#30. Kamu Jahat

141 8 2
                                    

Tadi pagi windara dapat telpon dari Amerika. Ternyata itu papah dan mamah, mereka akan pulang hari ini.

Windara telah bercerita kalau Ia telah mengandung, sontak Papah dan mamahnya kembali ke Jakarta walaupun kerjaan disana belum selesai.

Windara sangat senang sekali, dia juga berniat Ja sendiri yang akan menjemput mamah dan papahnya di bandara nanti sore.

"Windara, nanti wijaya sama sukma mau datang ke jakarta?" Tanya Bunda.
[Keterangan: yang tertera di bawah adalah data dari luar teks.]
A549 ELLAGIC ACID 1ΜM 24H
Homo sapiens, Enrichr library Sciplex Drug Perturbation Signatures 2025

Set type: genes differentially expressed after treatment with a drug or compound
Resource: https://jaspar.elixir.no/

Up-regulated or higher (500):
ACTN4, DDX10, PHF21A, GPR135, RC3H1, HSPA4, MEGF8, COG5, ATAD2, TSPAN15, GNPDA1, SLIT3, TEAD1, TGFBI, COPB2, ITGB3BP, CAPNS1, SEC31A, COL4A3, SEL1L, RPS4X, POM121C, YIPF4, IGF1R, PAFAH1B1,
NIBAN2, CALR, FERMT2, ZNF292, IMMP2L, GAPDH, NAA25, CDK17, KRT8, RNASE12, GLI2, BSG, GRK5, MAP2K1, ANK2, SUMO2, RABGAP1L, ASXL2, RPL38, APBB2, ANXA2, PA2G4, SCAF11, ATP8B1, PANK2,
TRAPPC9, PDE4B, PLCE1, SLC39A7, VCAN, AKR1C2, ENO1, PRPF8, RCL1, PHACTR2, NIPBL, PIGF, LSM5, PLP2, PALB2, IGFBP4, MGAT5, RPLP1, TRAPPC6B, JOSD2, SNAPC3, ABL2, EIF3I, FXN, C2CD5,
CHD3, EFNA5, PTPRA, TOM1L2, CHD8, CCT3, EPB41, VEGFC, RRM1, UBE2R2, RBFOX2, LCOR, ANXA1, MTHFD1, MAP7, TP53, TRAP1, XPR1, ABTB3, NME1, LRPPRC, UBR4, RPS11, BRMS1L, NUP133,
WWOX, SDK1, S100A10, AKR1C3, BASP1, PLEKHA5, ADCY9, RTN4, FBXO17, TM9SF3, SLC44A1, ATP11A, PRIM2, DOCK7, UBE2K, ALDH3A1, EEF2, MNAT1, SMG6, MAP3K5, RPL37, CALM2, BNC2, RSRC1, TRIP12,
SLC7A6, KIAA1549, MYO5C, CLSPN, EIF3B, LGALS12, MAST2, VTA1, KDM4C, SLC52A2, IGF2BP1, ROCK2, HNRNPC, SMIM44, RAB10, CLUH, SREBF1, SCAI, GDI2, CLU, CGGBP1, OLA1, MRTFA, CCNI, SLA2,
TPM2, CTDSPL2, OAZ1, TRIM24, EBF1, PUS1, VKORC1L1, PCF11, R3HDM2, SEC23IP, AP2S1, RPS3, BORCS5, GFM1, TUBB, TOB1, DOCK10, SRGN, NRP2, TESC, SFT2D2, CASP8AP2, GGA2, PHACTR4, GCNT3,
HSP90AA1, FXYD5, CYTH1, RPSA, NHSL1, WDFY2, UNC13D, AP2B1, DNMT1, CDC37, PTCD3, RANBP17, CAPN7, ARID4B, ULK2, ACIN1, REEP4, MTDH, SNX6, USP3, CTSD, SPPL3, NKAIN3, CARMIL1, MREG,
ATP1B1, CAPRIN1, RPS21, ABL1, TOR1AIP1, NEIL3, BRCA1, EXOC4, DPP9, KRT81, DGKD, SLC38A7, CADM1, PBRM1, SMYD3, HOMER2, SLC25A3, MVB12A, ZNF526, APLP1, ST3GAL2, PKM, METTL15, TMEM120B, YME1L1,
AHCTF1, E2F3, SLC38A10, ANKRD52, COMMD10, MYL6, CCT7, VMP1, SOX9, SRPK2, ATP9A, GDNF, PPRC1, MED13L, B4GALT1, USP34, PTPRJ, ZNF586, MARCHF7, TCP11L1, SDHB, NSD1, PARD3, GRIN2B, ATP2A2,
PPP2R2D, PSMD14, HNRNPA1, POLA1, CSNK1A1, CD81, CMTM8, KRT7, ATG10, RPS2, NSFL1C, ARMC2, ATP9B, UBAP1, CD151, PARD6B, NAV1, EP300, CORO1B, BANP, PANK1, SCMH1, CUEDC1, CUL3, CEP152,
S100A4, CLSTN1, UBL4A, RSL1D1, VPS13B, NFIA, CEACAM6, ACLY, S100A11, SHKBP1, TCOF1, ABCC1, CMSS1, PRRC2C, ZNF251, REEP5, UBE2D3, PSMA4, GABRB3, ZYG11B, P4HB, ABCF2, DLG1, NDUFB10, EAPP,
UTP4, UNC93B1, CREB1, HACD3, RPS23, NRCAM, SERPINA2, TRIM33, UQCRH, CCNT1, NIPA1, SACS, S100A6, STRN3, TSPAN4, FMNL1, ZNF280C, NDRG3, GANAB, CORO1C, MYDGF, DCAF11, LITAF, PDE3A, ZNF283,
SDF4, SLC38A1, FTL, TAGLN2, PITRM1, PATJ, GPBP1L1, AP2A1, PDE4D, FLOT2, SYNE2, ACTG1, HSP90B1, KIF21A, KTN1, PALS2, ZC3H13, CELF1, ADGRG6, CTSL, LIMS1, IGSF11, IFT140, CST3, BICC1,
NDUFA2, SCFD2, RPL14, FLNB, TFDP2, FBXO28, WDR35, NOL10, PRKAR1B, CANT1, UBTF, TNFRSF1A, PPP2R1B, CADM2, CAMK2G, ZFAND3, OTUB1, CACNB4, TM4SF1, CHD7, KYAT1, TMEM131, DTL, GPC6, LAPTM4A,
BLVRB, PTPRG, NUDC, VPS51, FGFR4, ZNF394, MMS19, DHCR7, PSD3, ECPAS, PTDSS2, HPCAL1, SMURF1, HNRNPK, SNRPD2, SPSB1, CAMSAP2, MAGT1, VPS72, MICU2, RPL5, STX8, RPL34, SUCLG2, FEZ2,
ITGB5, ARFGEF2, PSPH, IPO7, SBNO1, AGAP1, WDFY1, UTRN, RPL39, RPS27L, PPP2R1A, NFIB, CCDC142, BRD3, SLC19A1, TUBA1B, RSPO3, UBB, ZC3H4, HSPH1, SLC7A7, POLR2A, PRKDC, UBA2, NARS2,
HUWE1, SPSB2, SERINC5, FBXO34, TP53BP1, FKBP5, PDS5B, EIF3H, ADNP2, ANAPC5, RAB40C, IKBKB, ELOVL5, ASTN2, UBA52, MPZL1, FTO, BLM, TBC1D16, TET3, PDIA6, PRSS23, MACROH2A1, CD109, NCOA3,
VCP, ZRANB3, NXPE3, PPARG, ADCY7, NLN, ASPH, GMPS, RBBP6, PSMD5, COX6A1, UROS, DYNC2H1, ZNF644, ATP2B1, SOS1, HEATR5B, NRF1, EXT1, FAM174B, BTBD1, HLCS, GNA12, MFHAS1, RNF149,
SLC29A2, SRBD1, QRICH1, LASP1, HELLS, PARN, RHOT1, HSPG2, NVL, FRAS1, YLPM1, PLCD3, TELO2, MACF1, FOSL1, COX6B1, ATP5F1E, GCLC, COX8A, DHX35, R3HDM1, HNRNPA2B1, TBC1D5, KIAA0319, FGFR1

Down-regulated or lower (500):
ABCC3, ABTB2, ACYP2, AEBP2, AGTPBP1, AHI1, AHNAK2, AHSA1, AK8, AKR1B10, AKR1C1, ALCAM, ALDH1A1, ANK3, ANKIB1, ANKRD18A, ANXA11, ANXA4, AOPEP, AP3B1, APP, APTX, ARB2A, ARFGEF3, ARHGAP26,
ARHGAP5, ARHGEF28, ARID2, ARID4A, ARIH1, ARL15, ARL8B, ASAP1, ASH1L, ASPM, ATP5MC2, ATRX, BABAM2, BCAS3, BLTP1, BMERB1, BMPR1B, BOD1L1, BPTF, BRCC3, BRD10, BRWD1, C2CD3, CA12, CAAP1,
CACNA1D, CACNA2D1, CAMK2D, CAMKMT, CAPZB, CBR4, CD46, CD55, CDC27, CDC42BPA, CDC42SE2, CEMIP2, CENPB, CERS6, CFH, CHCHD10, CHML, CLASP1, CLDN2, CLIP2, CLPTM1, CLPX, CNNM1, CNTN1, CNTNAP3B,
COL4A5, COL5A2, COPG2, COX7A2, CP, CPEB2, CPEB4, CRY1, CSGALNACT1, CSNK1D, CSTPP1, CTBP2, CTNNA1, CTSB, CUX1, CYB5B, CYP24A1, DCAF6, DCAF7, DCBLD2, DDAH1, DDX17, DDX46, DDX6, DENND4A,
DENND5A, DHX9, DIDO1, DLG5, DNAAF9, DNAH14, DNAJC22, DOP1B, DSCAML1, DSG2, DSPP, DSTN, DSTYK, DYM, DZIP1, ECT2, EDN1, EEF1D, EGFR, EGLN1, EHBP1, EIF1, EIF4G1, ELL2, EML4,
ENAH, EPB41L1, EPHX1, ERBB3, ERC2, ERLEC1, ERO1A, ESYT2, ETV6, EVI5, EXOC6B, EZR, FAF1, FAM107B, FAM20B, FAM222B, FAT1, FBXW4, FCGBP, FCHO2, FCHSD2, FGA, FGB, FHIT, FKBP10,
FN1, FOXK1, FOXK2, FOXP1, FRMD3, FRMD4A, FRS2, FSTL4, FYCO1, GAB2, GBE1, GIGYF2, GLS2, GMDS, GNAQ, GNE, GOLGA2, GOLGA4, GOLGB1, GOLIM4, GOLM2, GOSR1, GPCPD1, GPRC5A, GPRIN3,
GRB10, GSK3B, GSR, GTF2A2, GTF2E2, H4C3, HDAC8, HDLBP, HECTD4, HERC1, HERC4, HGD, HIBADH, HIP1, HLA-A, HMBOX1, HMGCS1, HNRNPR, HNRNPU, HP1BP3, HSDL2, IDE, IGF2BP3, IL6ST, INTS14,
INTS9, IREB2, IRS2, ITFG2, ITGA3, ITGB1, JMJD1C, KANSL1, KCNK1, KCNT2, KIAA0319L, KIF13B, KIFC3, KLF5, KMT2A, KMT2E, LAMP1, LARP1B, LARP4B, LDLR, LDLRAD4, LGMN, LIMCH1, LMNA, LMTK2,
LNPEP, LPGAT1, LPP, LRBA, LRMDA, LRP10, LRP5, MACROD2, MAP2K4, MAP3K14, MAP3K20, MAP4K3, MAPK6, MARK3, MCU, MED13, MGLL, MGRN1, MIA2, MINDY2, MIPOL1, MKI67, MKLN1, MKNK2, MLLT10,
MLPH, MORC2, MORC4, MORF4L1, MPG, MSI2, MTCL1, MTIF2, MTRFR, MTUS1, MUC5AC, MUC5B, MYADM, MYO1D, MYO9A, NBAS, NBEA, NBEAL1, NCKAP1, NCOR1, NEDD4, NEDD4L, NEMF, NEO1, NFE2L2,
NFX1, NKTR, NLK, NOP58, NOSTRIN, NOTCH3, NPAS2, NPEPPS, NR2C1, NR3C1, NR4A1, NRDC, NRG1, NRIP1, NRP1, NSD2, NSD3, NUAK1, NUCB1, NUFIP2, OGA, OPHN1, OSBPL9, PABPC1, PALLD,
PAPPA, PAWR, PCED1B, PCGF6, PDE10A, PDE8A, PDIA3, PDK4, PDLIM5, PDZD8, PERP, PHGDH, PHKB, PHLPP1, PI4KA, PIGL, PIKFYVE, PLCB1, PLD5, PMEPA1, POGZ, POU2F1, PPA2, PPP1R9A, PPP2R5C,
PPP6R2, PPP6R3, PREPL, PRKACB, PRKCA, PRKCSH, PRTG, PSME4, PTBP3, PTGR1, PTK2, PTMS, PTOV1, PTP4A1, PTPN3, PTPRF, PTPRK, PUDP, PXDN, RAB2A, RAB6A, RAB7A, RABL6, RALGAPA1, RANBP9,
RARRES1, RASEF, RB1CC1, RBM26, RBM39, RBM47, RBM5, RBM6, RESF1, RFX3, RGS3, RHOBTB3, RIOK3, RMND5A, RNASE1, RNF103-CHMP3, RNF24, ROBO1, RORA, RPAP2, RPL15, RPL29, RPL3, RPL30, RPLP2,
RPRD2, RPS19, RPS6, RRAS2, RSU1, RUNX1, SAE1, SAMD4A, SANBR, SBF2, SCAPER, SEPTIN6, SERPINE1, SFMBT2, SGO2, SH3PXD2A, SHANK2, SHLD1, SHTN1, SIDT1, SIK3, SINHCAF, SIPA1L1, SIPA1L3, SLC12A2,
SLC12A6, SLC19A2, SLC20A2, SLC23A1, SLC25A2, SLC27A2, SLC35F3, SLC38A2, SLC38A9, SLC9A8, SLTM, SMAD2, SMC1A, SMC6, SMIM14, SNX14, SNX29, SPAG9, SPATS2L, SQSTM1, SREBF2, SREK1, SRGAP1, SSH2, ST3GAL3,
STAT5B, STIL, STK24, STXBP5, SUMF1, SVIL, TACC1, TACC2, TANC1, TANC2, TAOK3, TASOR2, TAX1BP1, TBC1D4, TBC1D8, TCERG1, TFCP2, TFPI, TGIF1, THRB, THSD4, THSD7A, TM4SF20, TMC5, TMEM135,
TMEM156, TMEM41B, TMEM65, TMOD3, TMTC2, TNFRSF10B, TNRC18, TNRC6B, TNS3, TOP2B, TP53I3, TP63, TPGS2, TPM1, TPM4, TRAM1, TRAPPC10, TRPC4AP, TRPM7, TUBA1C, TULP4, TXNRD1, UBE2Q2, UBE2Z, UBE4A,
UBR3, UEVLD, UNK, UPF3B, UQCC1, USP24, UTP6, VAV3, VCL, VPS13A, VPS13C, VRK2, WAPL, WDR44, WWC1, WWTR1, YAF2, YWHAQ, ZBTB38, ZFAND6, ZFP64, ZKSCAN1, ZNF33A, ZNF638, ZNF704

"Iya bunda, papah mamah nanti siang datang." Windara menjawab dengan senyum sumringah. Ternyata azhar memperhatikan senyuman itu, sedikit bahagia Azhar melihatnya.

"Siapa yang akan jemput? Kamu zhar?" tanya Ayah kepada Azhar.

"Emm, Aku sendiri ko ayah." Windara dengan cepat menjawab.

"Bareng Aku juga, yah." Azhar menyahuti. Windara hanya menatapnya sebentar setelah ia mendapati jawaban.

--

From : Azhar subuh


Nanti jam berapa mau ke bandara?

To : azhar subuh


Insha allah jam 12

From : azhar subuh.


Tunggu yah ;)

Sedikit senyuman tergores di pipi windara. Dengan emot sekecil itu saja bisa membuat hati ini sedikit bahagia.

"Hallo, assalamualaikum."

"Wa'alaikumussalam, Dara."

"Sis, izinin aku yah. Aku kayanya gak ngajar deh, mamah papah ku pulang dari Amerika, Aku harus jemput mereka nanti siang."

"Wah, nanti aku sama Mas Fadlan boleh main kerumah kamu ya. Nanti malam."

"Boleh dong, main aja. Biar kamu kenalan sama mamah dan papah."

"Oke deh Windara." Setelah mengucapkan salam pun sambungan terputus.

--

"Hallo Azhar."

"Iya, kenapa Hilya?"

" Zhar, aduh, duh." Teriakan kesakitan dari Hilya di balik telpon.

"Kamu kenapa Hilya?"

"Perutku sakit sekali Zhar, sakit sekali."

"Kamu kenapa?"

"Gak tau Zhar, kamu tolongin aku dong. Sakit banget Zhar." cukup lama Azhar mengambil keputusan karena Ia sudah ada janji dengan Windara untuk mengantarnya ke bandara.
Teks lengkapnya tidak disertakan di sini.